Maybe the years would pass, and my captor would grow lonely, and I’d wake up with children. For ten minutes a year, I’d drink in their faces and worry over the lives they led.

Or maybe he would let me die.

I found my voice halfway to headquarters. “How could you.”

“It’s for the best,” he said evenly. “You don’t understand. He’s too strong.”

“He must be, Eren. With you on his side.”

“It’s not just me. There isn’t anyone, on any ship, that wants us all to go to war. That’s what he’s saving us from.”

We were a fragile race. We must have always been. Only now, we knew it.

Adam was smug. He had every right to be.
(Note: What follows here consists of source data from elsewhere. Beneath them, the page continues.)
Organism: Macaca mulatta
Source: Gene Ontology annotations
Aspect: biological process
Evidence codes: IBA biological aspect of ancestor; IEA electronic annotation; ISS sequence or structural similarity

Genes annotated directly (2):
- CDIN1 (CDAN1 interacting nuclease 1): involved in, IEA; IBA
- EPO (erythropoietin): involved in, IBA; IEA; ISS

Genes annotated directly: involved in, IEA (22):
- GATA1 (GATA binding protein 1)
- HCLS1 (hematopoietic cell-specific Lyn substrate 1)
- KIT (KIT proto-oncogene, receptor tyrosine kinase)
- UBA5 (ubiquitin like modifier activating enzyme 5)
- UFL1 (UFM1 specific ligase 1)
- MFHAS1 (multifunctional ROCO family signaling regulator 1)
- KLF1 (KLF transcription factor 1)
- RACGAP1 (Rac GTPase activating protein 1)
- KMT2E (lysine methyltransferase 2E (inactive))
- MIMS2 (mitochondrial inner membrane scaffold 2)
- RPS14 (ribosomal protein S14)
- KCNQ1 (potassium voltage-gated channel subfamily Q member 1)
- MYB (MYB proto-oncogene, transcription factor)
- SLC25A38 (solute carrier family 25 member 38)
- IKZF1 (IKAROS family zinc finger 1)
- RCOR1 (REST corepressor 1)
- SLC1A5 (solute carrier family 1 member 5)
- HSPA9 (heat shock protein family A (Hsp70) member 9)
- BAP1 (BRCA1 associated deubiquitinase 1)
- DYRK3 (dual specificity tyrosine phosphorylation regulated kinase 3)
- TAL1
- MPIG6B (megakaryocyte and platelet inhibitory receptor G6b)

Genes annotated directly: involved in, IBA (5):
- ATP5IF1 (ATP synthase inhibitory factor subunit 1)
- EPAS1 (endothelial PAS domain protein 1)
- F7FL02
- SELENOW (selenoprotein W)
- ZFPM1 (zinc finger protein, FOG family member 1)

Genes annotated directly: involved in, IBA; IEA (4):
- AHSP (alpha hemoglobin stabilizing protein)
- CASP3 (caspase 3)
- FLVCR1 (FLVCR choline and heme transporter 1)
- JAK2 (Janus kinase 2)

Further genes annotated to more specific terms (23):
ABCB10, CDK5RAP3, CEBPG, DMTN, G6PD, HBA, HBA1, HBB, HBE1, HBG2, HBM, HBQ1, HEATR3, LYAR, MED1, NCKAP1L, NEMP1, PLEK2, SH2B3, SLC25A40, SMIM1, TSPO2, ZBTB7A

GO term: erythrocyte differentiation
The process in which a myeloid precursor cell acquires specializes features of an erythrocyte.
Identifier: GO:0030218
Synonyms: erythrocyte cell differentiation; erythropoiesis; RBC differentiation; red blood cell differentiation
Parent terms: is a myeloid cell differentiation; part of erythrocyte homeostasis
Child terms with annotated genes: enucleate erythrocyte differentiation (4); nucleate erythrocyte differentiation (2); erythrocyte development (22); definitive erythrocyte differentiation (1)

I stood before him in the cold room, and he gestured for me to sit. I squared my shoulders and lifted my chin. I wasn’t about to spend my last seconds of freedom doing as I was told.

Eventually, his smile grew serious, and my darling husband pressed down on my shoulders until my back hit the chair. The Lieutenant was slouched in a black leather chair nearby. She made no move to assist. Maybe she was drugged, too.

“Welcome back,” Adam said brightly. “I know I already said it, but man. It’s just so good to see the real you, Char.”

“We should do this more often,” I said.

“Eh, don’t hold your breath.” His lip twisted around again, and his hand went to his jacket. When I saw the needle, my tongue couldn’t swallow, and my throat went numb. “Now, Ambassador,” he said. “If you could restrain your wife for a moment.”

Eren’s hand was warm and heavy on my shoulder, and I chewed the inside of my cheek as hard as I could. The pain was the only good feeling I had left.

Adam rolled his eyes. “You’ll have to do better than that. She’s awake. That’s really her. Take it from me. We can’t afford to get complacent.”

The Lieutenant stirred, and Eren glanced at her for a moment before crouching down and pulling my arms together behind the chair.

“Now hold still,” said Adam. “This’ll only sting a bit.”

He looked at Eren, who nodded that he was ready, and came close. My arms jerked against Eren’s grip involuntarily, and he squeezed them tighter. I went ahead and stopped breathing. I needed to last five more seconds without crying, and I wasn’t sure I’d make it.

The needle flashed through the air, taking longer than necessary so that Adam had plenty of time to watch my reaction. I forced every cell in my brain to remain completely frozen. I would not give him the satisfaction. I couldn’t. But at the last minute, weakness won, and I closed my eyes.